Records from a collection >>
════════

tRNA modification in Fervidobacterium pennivorans DSM 9078

Genome GCF_000235405.2 (Thermotogota); 30 of 67 orthologous groups present.

- DusA, tRNA-dihydrouridine synthase (COG0042; EC 1.3.1.91): FERPE_RS00805 (WP_014450785.1, 308 aa)
- MiaA, tRNA A37 N6-isopentenylltransferase MiaA (COG0324; EC 2.5.1.75): FERPE_RS03805 (WP_014451335.1, 302 aa)
- MiaB, tRNA A37 methylthiotransferase MiaB (COG0621; EC 2.8.4.3): FERPE_RS02465 (WP_014451103.1, 430 aa), FERPE_RS05300 (WP_211204763.1, 433 aa), FERPE_RS08110 (WP_014452144.1, 431 aa)
- TsaB, tRNA A37 threonylcarbamoyladenosine modification protein TsaB (COG1214): FERPE_RS07300 (WP_245530403.1, 235 aa)
- TsaC, tRNA A37 threonylcarbamoyladenosine synthetase subunit TsaC/SUA5/YrdC (COG0009; EC 2.7.7.87): FERPE_RS04725 (WP_014451512.1, 333 aa)
- TsaD, tRNA A37 threonylcarbamoyltransferase TsaD (COG0533; EC 2.3.1.234): FERPE_RS05185 (WP_014451602.1, 339 aa)
- TsaE, tRNA A37 threonylcarbamoyladenosine biosynthesis protein TsaE (COG0802): FERPE_RS01010 (WP_014450826.1, 160 aa)
- Trm11, tRNA G10 N-methylase Trm11 (COG1041; EC 2.1.1.214): FERPE_RS08390 (WP_014452200.1, 278 aa)
- TrmB, tRNA G46 N7-methylase TrmB (COG0220; EC 2.1.1.33): FERPE_RS06285 (WP_014451802.1, 321 aa)
- TrmD, tRNA G37 N-methylase TrmD (COG0336; EC 2.1.1.228): FERPE_RS04545 (WP_014451477.1, 246 aa)
- MnmA, tRNA U34 2-thiouridine synthase MnmA/TrmU, contains the PP-loop ATPase domain (COG0482; EC 2.8.1.13): FERPE_RS10055 (WP_014452519.1, 362 aa)
- MnmE, tRNA U34 5-carboxymethylaminomethyl modifying GTPase MnmE/TrmE (COG0486): FERPE_RS00845 (WP_245530457.1, 459 aa)
- MnmG, tRNA U34 5-carboxymethylaminomethyl modifying enzyme MnmG/GidA (COG0445): FERPE_RS09715 (WP_014452452.1, 631 aa)
- PcnB, tRNA nucleotidyltransferase/poly(A) polymerase (COG0617; EC 2.7.7.72): FERPE_RS07020 (WP_014451940.1, 891 aa)
- QueA, S-adenosylmethionine:tRNA-ribosyltransferase-isomerase (queuine synthetase) (COG0809; EC 2.4.99.17): FERPE_RS09420 (WP_014452394.1, 347 aa)
- QueD, 6-pyruvoyl-tetrahydropterin synthase (COG0720; EC 4.1.2.50): FERPE_RS10100 (WP_014452527.1, 119 aa)
- QueE, 7-carboxy-7-deazaguanine synthase NrdG/QueE (COG0602; EC:4.3.99.3): FERPE_RS03455 (WP_014451280.1, 178 aa), FERPE_RS07315 (WP_014451997.1, 202 aa)
- Gcd14, tRNA A58 N-methylase Trm61 (COG2519; EC 2.1.1.220): FERPE_RS09565 (WP_041263536.1, 286 aa)
- SpoU, tRNA G18 (ribose-2'-O)-methylase SpoU (COG0566; EC 2.1.1.34): FERPE_RS06270 (WP_014451799.1, 235 aa)
- RluF, tRNA(Tyr)-35 pseudouridylate synthase RluF (COG1187): FERPE_RS01655 (WP_014450946.1, 245 aa)
- Tgt, Queuine/archaeosine tRNA-ribosyltransferase (COG0343; EC 2.4.2.29): FERPE_RS07075 (WP_014451950.1, 374 aa)
- TilS, tRNA(Ile)-lysidine synthase TilS/MesJ or tRNA-C32 2-thiocytidine synthase TtcA (COG0037; EC 6.3.4.19;EC 2.8.1.-): FERPE_RS01970 (WP_014451005.1, 451 aa), FERPE_RS06320 (WP_014451809.1, 303 aa)
- TmcAL, tRNA(Met) C34-N4-acetylcytidine synthase TmcAL (COG1323; EC 6.3.4.-): FERPE_RS09980 (WP_014452504.1, 423 aa)
- TrmA, tRNA/tmRNA/rRNA uracil-C5-methylase, TrmA/RlmC/RlmD family (COG2265; EC 2.1.1.35;EC 2.1.1.189;EC 2.1.1.190): FERPE_RS03695 (WP_014451315.1, 456 aa)
- TrmFO, Folate-dependent tRNA-U54 methylase TrmFO/GidA (COG1206; EC 2.1.1.74): FERPE_RS01320 (WP_014450878.1, 433 aa)
- TapT, tRNA-U47 aminocarboxypropyltransferase TapT (COG1187; EC:2.5.1.25): FERPE_RS01655 (WP_014450946.1, 245 aa)
- TrmN6, tRNA1(Val) A37 N6-methylase TrmN6 (COG4123; EC 2.1.1.223): FERPE_RS09765 (WP_014452462.1, 223 aa)
- Trm14, tRNA-G6 N2-methylase Trm14 (COG0116; EC 2.1.1.256): FERPE_RS06260 (WP_014451797.1, 379 aa)
- TruA, tRNA-U38,U39,U40 pseudouridine synthase TruA (COG0101; EC 5.4.99.12): FERPE_RS02335 (WP_014451078.1, 246 aa)
- TruB, tRNA-U55 pseudouridine synthase TruB (COG0130; EC 5.4.99.25): FERPE_RS06190 (WP_014451784.1, 320 aa)
Not found in this genome: MiaE (COG4445), TcdA (COG1179), Bud32 (COG3642), Pcc1 (COG2892), MnmC (COG4121), QueC (COG0603), QueFC (COG0780), QueG (COG1600), CCA1 (COG1746), Cgi121 (COG1617), Pus10 (COG1258), SEN2 (COG1676), SelU (COG2603), TadA (COG0590), Tan1 (COG1818), Thg1 (COG4021), TiaS (COG1571), TmcA (COG1444), Trl1 (COG5324), Trm4 (COG0144), Trm5 (COG2520), Trm7 (COG0293), TrmJ (COG0565), Dcm (COG0270), CmoB (COG0500), CmoM (COG2227), TrmK (COG2384), TrmL (COG0219), TrmO (COG1720), TrmR (COG4122), TrmY (COG1901), Trm1 (COG1867), Trm10 (COG2419), TruD (COG0585), Tyw1 (COG0731), Tyw3 (COG1590),  (COG2117)
tRNA modification in Alistipes finegoldii DSM 17242

Genome GCF_000265365.1 (Bacteroidota); 33 of 67 orthologous groups present.

- DusA, tRNA-dihydrouridine synthase (COG0042; EC 1.3.1.91): ALFI_RS13715 (WP_014776256.1, 340 aa)
  (1) 5,6-dihydrouridine(20) in tRNA + NADP(+) = uridine(20) in tRNA + NADPH + H(+). (2) 5,6-dihydrouridine(20) in tRNA + NAD(+) = uridine(20) in tRNA + NADH + H(+)
- MiaA, tRNA A37 N6-isopentenylltransferase MiaA (COG0324; EC 2.5.1.75): ALFI_RS15710 (WP_014776540.1, 301 aa)
  adenosine(37) in tRNA + dimethylallyl diphosphate = N(6)-dimethylallyladenosine(37) in tRNA + diphosphate
- MiaB, tRNA A37 methylthiotransferase MiaB (COG0621; EC 2.8.4.3): ALFI_RS09820 (WP_014775700.1, 432 aa), ALFI_RS12860 (WP_014776123.1, 462 aa), ALFI_RS15920 (WP_009598199.1, 432 aa)
  N(6)-dimethylallyladenosine(37) in tRNA + (sulfur carrier)-SH + AH2 + 2 S-adenosyl-L-methionine = 2-methylsulfanyl-N(6)-dimethylallyladenosine(37) in tRNA + (sulfur carrier)-H + 5'-deoxyadenosine + L-methionine + A + S-adenosyl-L-homocysteine + 2 H(+)
- TsaB, tRNA A37 threonylcarbamoyladenosine modification protein TsaB (COG1214): ALFI_RS12375 (WP_014776055.1, 235 aa)
- TsaC, tRNA A37 threonylcarbamoyladenosine synthetase subunit TsaC/SUA5/YrdC (COG0009; EC 2.7.7.87): ALFI_RS09630 (WP_014775670.1, 193 aa), ALFI_RS13375 (WP_014776212.1, 200 aa)
  L-threonine + hydrogencarbonate + ATP = L-threonylcarbamoyladenylate + diphosphate + H2O
- TsaD, tRNA A37 threonylcarbamoyltransferase TsaD (COG0533; EC 2.3.1.234): ALFI_RS00230 (WP_014774305.1, 340 aa)
  L-threonylcarbamoyladenylate + adenosine(37) in tRNA = N(6)-L-threonylcarbamoyladenosine(37) in tRNA + AMP + H(+)
- TsaE, tRNA A37 threonylcarbamoyladenosine biosynthesis protein TsaE (COG0802): ALFI_RS11615 (WP_014775965.1, 138 aa)
- TcdA, tRNA A37 threonylcarbamoyladenosine dehydratase (COG1179): ALFI_RS14440 (WP_175282412.1, 242 aa)
- TrmB, tRNA G46 N7-methylase TrmB (COG0220; EC 2.1.1.33): ALFI_RS01935 (WP_014774566.1, 249 aa)
  guanosine(46) in tRNA + S-adenosyl-L-methionine = N(7)-methylguanosine(46) in tRNA + S-adenosyl-L-homocysteine
- TrmD, tRNA G37 N-methylase TrmD (COG0336; EC 2.1.1.228): ALFI_RS07920 (WP_009597642.1, 226 aa)
  guanosine(37) in tRNA + S-adenosyl-L-methionine = N(1)-methylguanosine(37) in tRNA + S-adenosyl-L-homocysteine + H(+)
- MnmA, tRNA U34 2-thiouridine synthase MnmA/TrmU, contains the PP-loop ATPase domain (COG0482; EC 2.8.1.13): ALFI_RS01225 (WP_014774451.1, 438 aa)
  S-sulfanyl-L-cysteinyl-[protein] + uridine(34) in tRNA + AH2 + ATP = 2-thiouridine(34) in tRNA + L-cysteinyl-[protein] + A + AMP + diphosphate + H(+)
- MnmE, tRNA U34 5-carboxymethylaminomethyl modifying GTPase MnmE/TrmE (COG0486): ALFI_RS02570 (WP_009597764.1, 476 aa)
- MnmG, tRNA U34 5-carboxymethylaminomethyl modifying enzyme MnmG/GidA (COG0445): ALFI_RS07285 (WP_009598461.1, 627 aa)
- PcnB, tRNA nucleotidyltransferase/poly(A) polymerase (COG0617; EC 2.7.7.72): ALFI_RS09610 (WP_014775666.1, 469 aa)
  a tRNA precursor + 2 CTP + ATP = a tRNA with a 3' CCA end + 3 diphosphate
- QueA, S-adenosylmethionine:tRNA-ribosyltransferase-isomerase (queuine synthetase) (COG0809; EC 2.4.99.17): ALFI_RS05390 (WP_009597097.1, 403 aa), ALFI_RS08075 (WP_009597673.1, 349 aa)
  7-aminomethyl-7-carbaguanosine(34) in tRNA + S-adenosyl-L-methionine = epoxyqueuosine(34) in tRNA + adenine + L-methionine + 2 H(+)
- QueD, 6-pyruvoyl-tetrahydropterin synthase (COG0720; EC 4.1.2.50): ALFI_RS07330 (WP_014775355.1, 150 aa)
  7,8-dihydroneopterin 3'-triphosphate + H2O = 6-carboxy-5,6,7,8-tetrahydropterin + triphosphate + acetaldehyde + 2 H(+)
- QueE, 7-carboxy-7-deazaguanine synthase NrdG/QueE (COG0602; EC:4.3.99.3): ALFI_RS00685 (WP_009598834.1, 211 aa)
  6-carboxy-5,6,7,8-tetrahydropterin + H(+) = 7-carboxy-7-carbaguanine + NH4(+)
- QueG, Epoxyqueuosine reductase QueG (queuosine biosynthesis) (COG1600; EC 1.17.99.6): ALFI_RS01865 (WP_014774552.1, 302 aa)
  epoxyqueuosine(34) in tRNA + AH2 = queuosine(34) in tRNA + A + H2O
- SpoU, tRNA G18 (ribose-2'-O)-methylase SpoU (COG0566; EC 2.1.1.34): ALFI_RS05600 (WP_014775105.1, 251 aa), ALFI_RS06095 (WP_009598121.1, 227 aa), ALFI_RS12425 (WP_009596975.1, 243 aa), ALFI_RS13050 (WP_014776154.1, 178 aa)
  guanosine(18) in tRNA + S-adenosyl-L-methionine = 2'-O-methylguanosine(18) in tRNA + S-adenosyl-L-homocysteine + H(+)
- TadA, tRNA(Arg) A34 adenosine deaminase TadA (COG0590; EC 3.5.4.33): ALFI_RS01875 (WP_014774554.1, 149 aa)
  adenosine(34) in tRNA + H2O + H(+) = inosine(34) in tRNA + NH4(+)
- RluF, tRNA(Tyr)-35 pseudouridylate synthase RluF (COG1187): ALFI_RS14095 (WP_014776302.1, 453 aa)
- Tgt, Queuine/archaeosine tRNA-ribosyltransferase (COG0343; EC 2.4.2.29): ALFI_RS06640 (WP_042493987.1, 376 aa)
  7-aminomethyl-7-carbaguanine + guanosine(34) in tRNA = 7-aminomethyl-7-carbaguanosine(34) in tRNA + guanine
- TilS, tRNA(Ile)-lysidine synthase TilS/MesJ or tRNA-C32 2-thiocytidine synthase TtcA (COG0037; EC 6.3.4.19;EC 2.8.1.-): ALFI_RS02200 (WP_009597897.1, 447 aa)
  cytidine(34) in tRNA(Ile2) + L-lysine + ATP = lysidine(34) in tRNA(Ile2) + AMP + diphosphate + H(+)
- Trm4, tRNA-C34 or C48 C5-methylase Trm4/Trm9 (COG0144; EC:2.1.1.229;EC 2.1.1.-): ALFI_RS00760 (WP_014774371.1, 480 aa)
  5-(carboxymethyl)uridine(34) in tRNA + S-adenosyl-L-methionine = 5-(2-methoxy-2-oxoethyl)uridine(34) in tRNA + S-adenosyl-L-homocysteine
- TrmA, tRNA/tmRNA/rRNA uracil-C5-methylase, TrmA/RlmC/RlmD family (COG2265; EC 2.1.1.35;EC 2.1.1.189;EC 2.1.1.190): ALFI_RS07000 (WP_009599133.1, 382 aa), ALFI_RS07945 (WP_042493438.1, 469 aa)
  uridine(54) in tRNA + S-adenosyl-L-methionine = 5-methyluridine(54) in tRNA + S-adenosyl-L-homocysteine + H(+); uridine(747) in 23S rRNA + S-adenosyl-L-methionine = 5-methyluridine(747) in 23S rRNA + S-adenosyl-L-homocysteine + H(+); uridine(1939) in 23S rRNA + S-adenosyl-L-methionine = 5-methyluridine(1939) in 23S rRNA + S-adenosyl-L-homocysteine + H(+)
- Dcm, tRNA-C38 C5-methylase DNMT2/TRDMT1 (COG0270; EC 2.1.1.204): ALFI_RS01000 (WP_014774411.1, 582 aa), ALFI_RS04075 (WP_014774884.1, 582 aa), ALFI_RS09080 (WP_014775578.1, 582 aa)
  cytidine(38) in tRNA + S-adenosyl-L-methionine = 5-methylcytidine(38) in tRNA + S-adenosyl-L-homocysteine + H(+)
- CmoM, tRNA-U34 5-carboxymethoxyuridine methylase CmoM (COG2227; EC:2.1.1.-): ALFI_RS12645 (WP_009598561.1, 264 aa), ALFI_RS13600 (WP_014776238.1, 254 aa), ALFI_RS17625 (WP_161990498.1, 86 aa)
- TapT, tRNA-U47 aminocarboxypropyltransferase TapT (COG1187; EC:2.5.1.25): ALFI_RS14095 (WP_014776302.1, 453 aa)
  a uridine in tRNA + S-adenosyl-L-methionine = a 3-[(3S)-3-amino-3-carboxypropyl]uridine in tRNA + S-methyl-5'-thioadenosine + H(+)
- TrmN6, tRNA1(Val) A37 N6-methylase TrmN6 (COG4123; EC 2.1.1.223): ALFI_RS13930 (WP_014776281.1, 238 aa)
  adenosine(37) in tRNA1(Val) + S-adenosyl-L-methionine = N(6)-methyladenosine(37) in tRNA1(Val) + S-adenosyl-L-homocysteine + H(+)
- TrmR, tRNA 5-hydroxyU34 O-methylase TrmR/YrrM (COG4122; EC 2.1.1.-): ALFI_RS16110 (WP_009598302.1, 215 aa)
- TruA, tRNA-U38,U39,U40 pseudouridine synthase TruA (COG0101; EC 5.4.99.12): ALFI_RS16070 (WP_014776593.1, 254 aa)
  uridine(38/39/40) in tRNA = pseudouridine(38/39/40) in tRNA
- TruB, tRNA-U55 pseudouridine synthase TruB (COG0130; EC 5.4.99.25): ALFI_RS08080 (WP_014775461.1, 238 aa)
  uridine(55) in tRNA = pseudouridine(55) in tRNA
- Tyw1, Wyosine [tRNA(Phe)-imidazoG37] synthetase (COG0731; EC 4.1.3.44): ALFI_RS05995 (WP_014775163.1, 257 aa)
  N(1)-methylguanosine(37) in tRNA(Phe) + pyruvate + S-adenosyl-L-methionine = 4-demethylwyosine(37) in tRNA(Phe) + 5'-deoxyadenosine + L-methionine + CO2 + H2O
Not found in this genome: MiaE (COG4445), Bud32 (COG3642), Pcc1 (COG2892), Trm11 (COG1041), MnmC (COG4121), QueC (COG0603), QueFC (COG0780), CCA1 (COG1746), Cgi121 (COG1617), Gcd14 (COG2519), Pus10 (COG1258), SEN2 (COG1676), SelU (COG2603), Tan1 (COG1818), Thg1 (COG4021), TiaS (COG1571), TmcA (COG1444), TmcAL (COG1323), Trl1 (COG5324), Trm5 (COG2520), Trm7 (COG0293), TrmFO (COG1206), TrmJ (COG0565), CmoB (COG0500), TrmK (COG2384), TrmL (COG0219), TrmO (COG1720), TrmY (COG1901), Trm1 (COG1867), Trm10 (COG2419), Trm14 (COG0116), TruD (COG0585), Tyw3 (COG1590),  (COG2117)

════════

EXERCISE DETAILS >> Each line of the records with the word "TrmK" in it is to be copied.

YOUR RESPONSE >>
Not found in this genome: MiaE (COG4445), TcdA (COG1179), Bud32 (COG3642), Pcc1 (COG2892), MnmC (COG4121), QueC (COG0603), QueFC (COG0780), QueG (COG1600), CCA1 (COG1746), Cgi121 (COG1617), Pus10 (COG1258), SEN2 (COG1676), SelU (COG2603), TadA (COG0590), Tan1 (COG1818), Thg1 (COG4021), TiaS (COG1571), TmcA (COG1444), Trl1 (COG5324), Trm4 (COG0144), Trm5 (COG2520), Trm7 (COG0293), TrmJ (COG0565), Dcm (COG0270), CmoB (COG0500), CmoM (COG2227), TrmK (COG2384), TrmL (COG0219), TrmO (COG1720), TrmR (COG4122), TrmY (COG1901), Trm1 (COG1867), Trm10 (COG2419), TruD (COG0585), Tyw1 (COG0731), Tyw3 (COG1590),  (COG2117)
Not found in this genome: MiaE (COG4445), Bud32 (COG3642), Pcc1 (COG2892), Trm11 (COG1041), MnmC (COG4121), QueC (COG0603), QueFC (COG0780), CCA1 (COG1746), Cgi121 (COG1617), Gcd14 (COG2519), Pus10 (COG1258), SEN2 (COG1676), SelU (COG2603), Tan1 (COG1818), Thg1 (COG4021), TiaS (COG1571), TmcA (COG1444), TmcAL (COG1323), Trl1 (COG5324), Trm5 (COG2520), Trm7 (COG0293), TrmFO (COG1206), TrmJ (COG0565), CmoB (COG0500), TrmK (COG2384), TrmL (COG0219), TrmO (COG1720), TrmY (COG1901), Trm1 (COG1867), Trm10 (COG2419), Trm14 (COG0116), TruD (COG0585), Tyw3 (COG1590),  (COG2117)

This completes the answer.